As investors await Regeneron Pharmaceuticals Inc.'s first quarter earnings, due Thursday, the company disclosed an ophthalmology deal with gene therapy specialist Avalanche Biotechnologies Inc. that buys a time-limited right to first negotiations to phase II-stage AVA-101, targeting vascular endothelial growth factor (VEGF) for wet age-related macular degeneration (AMD).

Tarrytown, N.Y.-based Regeneron is forking over an up-front payment of an undisclosed amount and pledging up to $640 million in development and regulatory milestone rewards for Avalanche, of Menlo Park, Calif., in an agreement that covers as many as eight therapeutic targets, with Regeneron keeping worldwide rights to each that is advanced into the clinic. Neither company could be reached for comment.

First quarter results with approved Eylea (aflibercept) for wet AMD will be disclosed later this week, as well as updates on Regeneron's phase III pipeline. Meanwhile, company backers mulled the meaning of the Avalanche deal, centered on the Ocular Biofactory platform, which uses the body's own cells to produce therapeutic protein after one injection.
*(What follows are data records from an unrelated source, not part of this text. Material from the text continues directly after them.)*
Organism: Rattus norvegicus
Source: Gene Ontology annotations
Aspect: biological process
Evidence codes: IEA electronic annotation; IMP mutant phenotype; ISO sequence orthology

Genes annotated directly (5):
- Eif4g1 (eukaryotic translation initiation factor 4 gamma 1): involved in, ISO
- Pias1 (protein inhibitor of activated STAT, 1): involved in, IEA; ISO
- Rab38 (RAB38, member RAS oncogene family): involved in, IMP PMID:17043139
- Snca (synuclein alpha): involved in, IEA; ISO
- Vps35 (VPS35 retromer complex component): involved in, ISO

Further genes annotated to more specific terms (76):
Acsl3, Actr3, Agr2, Akap5, Akt1, Anxa13, Arf6, Arhgef16, Atp2b4, Atp2c1, Cacng2, Cib1, Clip3, Cln3, Cnpy4, Cnst, Commd1, Dlg1, Dpp10, Dpp6, Dsg1, Efcab7, Egfr, Epb41, Epb41l2,
Epha2, Epha3, Ezr, Gnai1, Gper1, Gpsm2, Grip1, Itga3, Itgb1, Kcnj11, Kif5b, Lgals3, Lrp1, Mir223, Myo5a, Myo5b, Myo5c, Nkd2, Nrxn1, Numa1, Pdpk1, Pgrmc1, Pkp1, Pls1, Ppp1r9b,
Prkaca, Prkci, Prnp, Ptpn9, Rab11a, Rab11fip2, Rack1, Ramp3, Rangrf, Rer1, Rhog, Sorbs1, Sptbn1, Sqstm1, Stac, Stac2, Stac3, Stx3, Stx4, Tnf, Trem2, Vil1, Wnk3, Wnt3a, Zdhhc2,
Zdhhc5

GO term: positive regulation of protein localization to cell periphery
Any process that activates or increases the frequency, rate or extent of protein localization to cell periphery.
Identifier: GO:1904377
Synonyms: up regulation of protein localization to cell periphery; up-regulation of protein localization to cell periphery; upregulation of protein localization to cell periphery
Parent terms: is a positive regulation of protein localization; is a regulation of protein localization to cell periphery
Regulates: positively regulates protein localization to cell periphery
Child terms with annotated genes: positive regulation of protein localization to plasma membrane (69); positive regulation of protein localization to ciliary membrane (1); positive regulation of protein localization to basolateral plasma membrane (1); positive regulation of protein localization to cell cortex (6)
Set: Hoarseness
Species: Homo sapiens
Database: Harmonizome dataset DisGeNET Gene-Phenotype Associations
Link: https://www.disgenet.org/browser/0/1/0/C0019825
Set type: phenotype
Association: gene-phenotype associations curated from genetic association studies
Measurement: genetic association by data aggregation from genome-wide association and other genetic association studies

Genes (82):
SDHC BAZ1B PTEN MCL1 RAI1 SIN3A THRA FLNA TBL2 IDS SDHAF2 GNE CDC73 TTR ASAH1 MLXIPL RFC2 GPC3 CSHL1 ELN RNASEH2C KRT17 EDA EZH2 GPC4
EED RBPJ ADAR BMP2 ARID1B MATR3 GNPTAB PTH TRPV4 SPART ACAN RNASEH2A ALB GPR101 TRH LAMB3 LIFR MYH14 MFN2 PNN AFF2 DEAF1 CALCR SLC6A8 TRIP12
FBN1 IQSEC2 AGA HRAS SDHD LAMA3 GTF2IRD1 RNASEH2B IFIH1 ECM1 CLIP2 FLNC TUBB4A AIP NSD1 SERPING1 LTBP3 CALR SLC19A2 GTF2I TREX1 TUBB3 SLC26A2 C1R ABCB6
SUZ12 SAMHD1 FLII LEMD3 SMPX LIMK1 LAMC2
Organism: Homo sapiens
Source: miEAA, GO Annotations mature

microRNAs (1):
hsa-miR-21-5p

microRNA set: blood vessel development (GO:0001568)
# caudal secondary prosencephalon

Organism: Mus musculus (genes given as human orthologs)
Source: Harmonizome dataset Allen Brain Atlas Adult Mouse Brain Tissue Gene Expression Profiles
Set type: tissue
Association: gene-tissue associations by differential expression of gene across tissues
Measurement: gene expression by in situ hybridization

High expression (3):
ZNF830, TNFAIP6, FRZB

Low expression (121):
- CABYR (calcium binding tyrosine phosphorylation regulated)
- SLC9B2 (solute carrier family 9 member B2)
- ILDR1 (immunoglobulin like domain containing receptor 1)
- HOXD10 (homeobox D10)
- PTPN18 (protein tyrosine phosphatase non-receptor type 18)
- DNAI7 (dynein axonemal intermediate chain 7)
- RHBG (Rh family B glycoprotein)
- SLC24A1 (solute carrier family 24 member 1)
- SLC26A1 (solute carrier family 26 member 1)
- PPP1R3A (protein phosphatase 1 regulatory subunit 3A)
- ZNF384 (zinc finger protein 384)
- ZDHHC12 (zDHHC palmitoyltransferase 12)
- MYH7 (myosin heavy chain 7)
- DSCAM (DS cell adhesion molecule)
- DSG3 (desmoglein 3)
- GNAT2 (G protein subunit alpha transducin 2)
- MIS18BP1 (MIS18 binding protein 1)
- ABCA13 (ATP binding cassette subfamily A member 13)
- SLC6A18 (solute carrier family 6 member 18)
- MSTO1 (misato mitochondrial distribution and morphology regulator 1)
- BPIFC (BPI fold containing family C)
- BIRC3 (baculoviral IAP repeat containing 3)
- CEACAM1 (CEA cell adhesion molecule 1)
- SLC2A9 (solute carrier family 2 member 9)
- TACR2 (tachykinin receptor 2)
- POC1B (POC1 centriolar protein B)
- TAAR5 (trace amine associated receptor 5)
- BNIPL (BCL2 interacting protein like)
- PRPF4 (pre-mRNA splicing tri-snRNP complex factor PRPF4)
- A1BG (alpha-1-B glycoprotein)
- SLC67A1 (solute carrier family 67 member 1)
- SAMD3 (sterile alpha motif domain containing 3)
- NRF1 (nuclear respiratory factor 1)
- GJD3 (gap junction protein delta 3)
- TBC1D25 (TBC1 domain family member 25)
- GBX2 (gastrulation brain homeobox 2)
- SLC8B1 (solute carrier family 8 member B1)
- ELF4 (E74 like ETS transcription factor 4)
- FFAR2 (free fatty acid receptor 2)
- RHCG (Rh family C glycoprotein)
- C14orf39 (chromosome 14 open reading frame 39)
- XPNPEP2 (X-prolyl aminopeptidase 2)
- IGSF23 (immunoglobulin superfamily member 23)
- IRF6 (interferon regulatory factor 6)
- IL13RA2 (interleukin 13 receptor subunit alpha 2)
- LRRC52 (leucine rich repeat containing 52)
- WDR72 (WD repeat domain 72)
- GJD4 (gap junction protein delta 4)
- EPPIN-WFDC6 (EPPIN-WFDC6 readthrough)
- DAPL1 (death associated protein like 1)
- JUND (JunD proto-oncogene, AP-1 transcription factor subunit)
- HDAC10 (histone deacetylase 10)
- MEP1B (meprin A subunit beta)
- NXT2 (nuclear transport factor 2 like export factor 2)
- RTEL1 (regulator of telomere elongation helicase 1)
- GPR55 (G protein-coupled receptor 55)
- TEKT4 (tektin 4)
- ZNF394 (zinc finger protein 394)
- LY75 (lymphocyte antigen 75)
- CLEC4M (C-type lectin domain family 4 member M)
- LY6G5B (lymphocyte antigen 6 family member G5B)
- NRL (neural retina leucine zipper)
- CREBZF (CREB/ATF bZIP transcription factor)
- GGN (gametogenetin)
- LAD1 (ladinin 1)
- NBR1 (NBR1 autophagy cargo receptor)
- CLCA4 (chloride channel accessory 4)
- MLANA (melan-A)
- OR4D5 (olfactory receptor family 4 subfamily D member 5)
- NPB (neuropeptide B)
- IL18RAP (interleukin 18 receptor accessory protein)
- PNMA3 (PNMA family member 3)
- ITGAE (integrin subunit alpha E)
- KDELR2 (KDEL endoplasmic reticulum protein retention receptor 2)
- GP2 (glycoprotein 2)
- SRPK3 (SRSF protein kinase 3)
- ZNF551 (zinc finger protein 551)
- MYRF (myelin regulatory factor)
- ICAM1 (intercellular adhesion molecule 1)
- FAM217A (family with sequence similarity 217 member A)
- GLDN (gliomedin)
- LRRC18 (leucine rich repeat containing 18)
- BLOC1S4 (biogenesis of lysosomal organelles complex 1 subunit 4)
- KLRD1 (killer cell lectin like receptor D1)
- RPL12 (ribosomal protein L12)
- PRPS1L1 (phosphoribosyl pyrophosphate synthetase 1 like 1)
- MMP27 (matrix metallopeptidase 27)
- NR1H3 (nuclear receptor subfamily 1 group H member 3)
- AIF1 (allograft inflammatory factor 1)
- TUBE1 (tubulin epsilon 1)
- CCDC169-SOHLH2 (CCDC169-SOHLH2 readthrough)
- FLT3LG (fms related receptor tyrosine kinase 3 ligand)
- AWAT1 (acyl-CoA wax alcohol acyltransferase 1)
- ANKRD65 (ankyrin repeat domain 65)
- HACD4 (3-hydroxyacyl-CoA dehydratase 4)
- DMRT3 (doublesex and mab-3 related transcription factor 3)
- FNDC8 (fibronectin type III domain containing 8)
- STK33 (serine/threonine kinase 33)
- CORIN (corin, serine peptidase)
- MYO15A (myosin XVA)
- DENND6A (DENN domain containing 6A)
- EPHX3 (epoxide hydrolase 3)
- DPY19L2 (dpy-19 like 2)
- OR4C3 (olfactory receptor family 4 subfamily C member 3)
- SPAST (spastin)
- MOB3A (MOB kinase activator 3A)
- MBD5 (methyl-CpG binding domain protein 5)
- CAST (calpastatin)
- ARL9 (ARF like GTPase 9)
- CNOT6 (CCR4-NOT transcription complex subunit 6)
- KISS1R (KISS1 receptor)
- MZT1 (mitotic spindle organizing protein 1)
- NOD2 (nucleotide binding oligomerization domain containing 2)
- SLC13A1 (solute carrier family 13 member 1)
- PLA2G12A (phospholipase A2 group XIIA)
- GHRH (growth hormone releasing hormone)
- SNX22 (sorting nexin 22)
- TAGLN2 (transgelin 2)
- MROH9 (maestro heat like repeat family member 9)
- BATF3 (basic leucine zipper ATF-like transcription factor 3)
- SLC25A43 (solute carrier family 25 member 43)
Organism: Caenorhabditis elegans
Source: Gene Ontology annotations
Aspect: biological process
Evidence codes: IBA biological aspect of ancestor

Genes annotated directly (1):
- zoo-1 (Tight junction protein ZO-1): involved in, IBA

GO term: protein localization to cell-cell junction
A process in which a protein is transported to, or maintained, in a location within a cell-cell junction.
Identifier: GO:0150105
Parent terms: is a protein localization to cell junction
Organism: Xenopus tropicalis
Source: Alliance of Genome Resources disease annotations
Evidence codes: IEA electronic annotation

Associated genes (1):
- ecm1 (extracellular matrix protein 1): implicated via orthology, IEA based on ECM1 (Hsa)

Disease: lipoid proteinosis
An autosomal recessive disorder characterized by glassy degenerative thickening (hyalinosis) of SKIN; MUCOSA; and certain VISCERA. This disorder is caused by mutation in the extracellular matrix protein 1 gene (ECM1). Clinical features include hoarseness and skin eruption due to widespread deposition of HYALIN.
Identifier: DOID:14498
Synonyms: hyalinosis cutis et mucosae; lipid proteinosis; lipoidproteinosis; Lipoid Proteinosis of Urbach and Wiethe; lipoproteinosis; Urbach-Wiethe disease
Parent terms: is a lipid metabolism disorder; is a Genetic Skin Diseases; is a Hoarseness
Gene list: MP_INCREASED_METANEPHRIC_MESENCHYME_APOPTOSIS
Species: Mus musculus
Database: MSigDB 2026.2.Mm, Mammalian Phenotype Ontology
Description: increase in the number of cells of the metanephric mesenchyme (MM) undergoing programmed cell death; usually due to failure of MM cells to interact with the ureteric bud (UB) tips after UB invasion
Exact source: MP:0011386

Members (14):
Amer1, Bcl2, Bmp4, Cdh4, Ctnnbip1, Emx2, Eya1, Fras1, Grem1, Ilk, Osr1, Ret, Sall1, Wt1
# cerebellum mantle layer

Organism: Mus musculus
Source: Alliance of Genome Resources curated wild-type expression
Aspect: anatomical structure

Genes expressed here (6):
- Auts2 (autism susceptibility candidate 2): (TS22, RNA in situ) PMID:19948250
- Fgf15 (fibroblast growth factor 15): (TS22, RNA in situ) PMID:12915315
- Grin1 (glutamate receptor, ionotropic, NMDA1 (zeta 1)): (TS21, RNA in situ) PMID:7518474
- Grin2b (glutamate receptor, ionotropic, NMDA2B (epsilon 2)): (TS21, RNA in situ) PMID:7518474
- Grin2d (glutamate receptor, ionotropic, NMDA2D (epsilon 4)): (TS21, RNA in situ) PMID:7518474
- Rgmb (repulsive guidance molecule family member B): (TS22, RNA in situ) PMID:15053976

Identifier: EMAPA:17788
Parent terms: is a cerebellum layer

With the adeno-associated virus (AAV) approach, viral genes are removed from AAV and replaced with specific genes encoding a protein that treats AMD.

Piper Jaffray analyst Edward Tenthoff called the Avalanche deal "exciting" for Regeneron, and "a smart strategy to defend and extend the Eylea franchise." Tenthoff forecast that Eylea sales in the U.S. will reach $392 million for the quarter and will exceed Regeneron's guidance of $1.7 billion to $1.8 billion for the year. "We will be focusing on overseas Eylea sales growth by Bayer [AG, of Leverkusen, Germany], which contributes high-margin profit," he added. Eylea, cleared by the FDA in 2011, is a soluble decoy receptor that binds to VEGF-A and placental growth factor.

Robyn Karnauskas with Deutsche Bank wrote in a report that Avalanche's AVA-101 reportedly has been dosed in 40 patients in an Australian study, with data expected in the middle of next year. "We think that safety might be good as we have not seen any issues so far," she speculated. "Focus remains on the long-term benefits of AAV-101 in terms of visual acuity." Another hang-up could be the drug's subretinal delivery route, which "may not be as easy as an intravitreal injection," Karnauskas wrote, adding that her firm is "keeping an eye" on safety issues that may be involved with the route.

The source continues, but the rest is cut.